A review of the new film “Munich: The Edge Of War”

Before I saw this film, I had read the novel by Robert Harris on which it is based [for review click here] and I had read (twice) a detailed examination of the Munich Agreement of September 1938 by Robert Kee [for review click here], so I was very familiar with the subject material. Nevertheless, I found it an entertainingly enough film which is very faithful to the novel (Harris was an executive producer) and near enough to the actual history. 

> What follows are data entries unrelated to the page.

# beta-Alanine metabolism - Thauera sinica
KEGG pathway thk00410
Organism: Thauera sinica (Prokaryotes > Bacteria > Betaproteobacteria > Thauera)
Class: Metabolism > Metabolism of other amino acids

Reactions:
Propanoyl-CoA <=> Propenoyl-CoA. Electron-transferring flavoprotein + Propanoyl-CoA <=> Reduced electron-transferring flavoprotein + Propenoyl-CoA (R04432, EC 1.3.8.1). Catalysed by butyryl-CoA dehydrogenase: CCZ27_16700.
Propenoyl-CoA <=> 3-Hydroxypropionyl-CoA. 3-Hydroxypropionyl-CoA <=> Propenoyl-CoA + H2O (R03045, EC 4.2.1.17). Catalysed by enoyl-CoA hydratase: CCZ27_00695.
3-Oxopropanoate => Acetyl-CoA. 3-Oxopropanoate + CoA + NAD+ <=> Acetyl-CoA + CO2 + NADH + H+ (R00705, EC 1.2.1.18, 1.2.1.27). Catalysed by malonate-semialdehyde dehydrogenase (acetylating) / methylmalonate-semialdehyde dehydrogenase: mmsA (CCZ27_07465).
3-Oxopropanoate => Acetyl-CoA. 3-Oxopropanoate + CoA + NADP+ <=> Acetyl-CoA + CO2 + NADPH + H+ (R00706, EC 1.2.1.18). Catalysed by malonate-semialdehyde dehydrogenase (acetylating) / methylmalonate-semialdehyde dehydrogenase: mmsA.
beta-Alanine => Pantothenate. ATP + (R)-Pantoate + beta-Alanine <=> AMP + Diphosphate + Pantothenate (R02473, EC 6.3.2.1). Catalysed by pantoate--beta-alanine ligase: CCZ27_03865.
Malonyl-CoA => Acetyl-CoA. Malonyl-CoA <=> Acetyl-CoA + CO2 (R00233, EC 4.1.1.9). Catalysed by malonyl-CoA decarboxylase: CCZ27_14955.
5,6-Dihydrouracil <=> 3-Ureidopropionate. 5,6-Dihydrouracil + H2O <=> 3-Ureidopropionate (R02269, EC 3.5.2.2). Catalysed by dihydropyrimidinase: hydA (CCZ27_00460).
3-Aminopropanal => beta-Alanine. 3-Aminopropanal + NAD+ + H2O <=> beta-Alanine + NADH + H+ (R00904, EC 1.2.1.3). Catalysed by aldehyde dehydrogenase (NAD+): CCZ27_18335.
4-Aminobutyraldehyde => 4-Aminobutanoate. 4-Aminobutyraldehyde + NAD+ + H2O <=> 4-Aminobutanoate + NADH + H+ (R02549, EC 1.2.1.3). Catalysed by aldehyde dehydrogenase (NAD+): CCZ27_18335.
Protein biosynthesis > aminoacyl-tRNA synthetase activities > asparagine-tRNA ligase
Aquilegia oxysepala, MapMan bin assignment (PLAZA 5.0)

Identifier: 17.2.3
Parent terms: is a Protein biosynthesis > aminoacyl-tRNA synthetase activities

Genes assigned to this bin (3):
- Aqoxy206s002
- Aqoxy5G01840
- Aqoxy5G03483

It posits a scenario in which British Prime Minister Neville Chamberlain – an excellent performance by Jeremy Irons – might have been persuaded not to sign the Munich document through the concerted actions of two one-time university friends: Hugh Legat (George MacKay), a member of the British Diplomatic Service, and Paul von Hartmann (Jannis Niewöhner), an official in the German Foreign Ministry.

It looks as if the film is pitched as much to the German/Austrian market as that of Britain & the USA, since this is an Anglo-German production in which all the German characters are played by German actors who actually speak German (so lots of sub-titles) and shooting was in Germany (Munich & Potsdam) as well as Britain (Liverpool).

This competent work has two flaws, one general to much of Harris’s work and one particular to this film. The general problem is that, in most of the historical novels by Harris, we know how it all ends so there is no real sense of excitement (the exception was “Fatherland” ). 

The particular objection is the statement at the end: “The extra time bought by the Munich Agreement enabled Britain and her Allies to prepare for war and ultimately led to Germany’s defeat”.

As Kee writes: “The argument often subsequently put forward in justification for Munich, to the effect that it gained time, was not immediately widely used and only really began to take shape retrospectively after Hitler’s entry into Prague and the eventual outbreak of war itself”.

If Munich gave Britain and France extra time to prepare for war, why was the Nazi blitzkrieg of 1940 so outstandingly successful?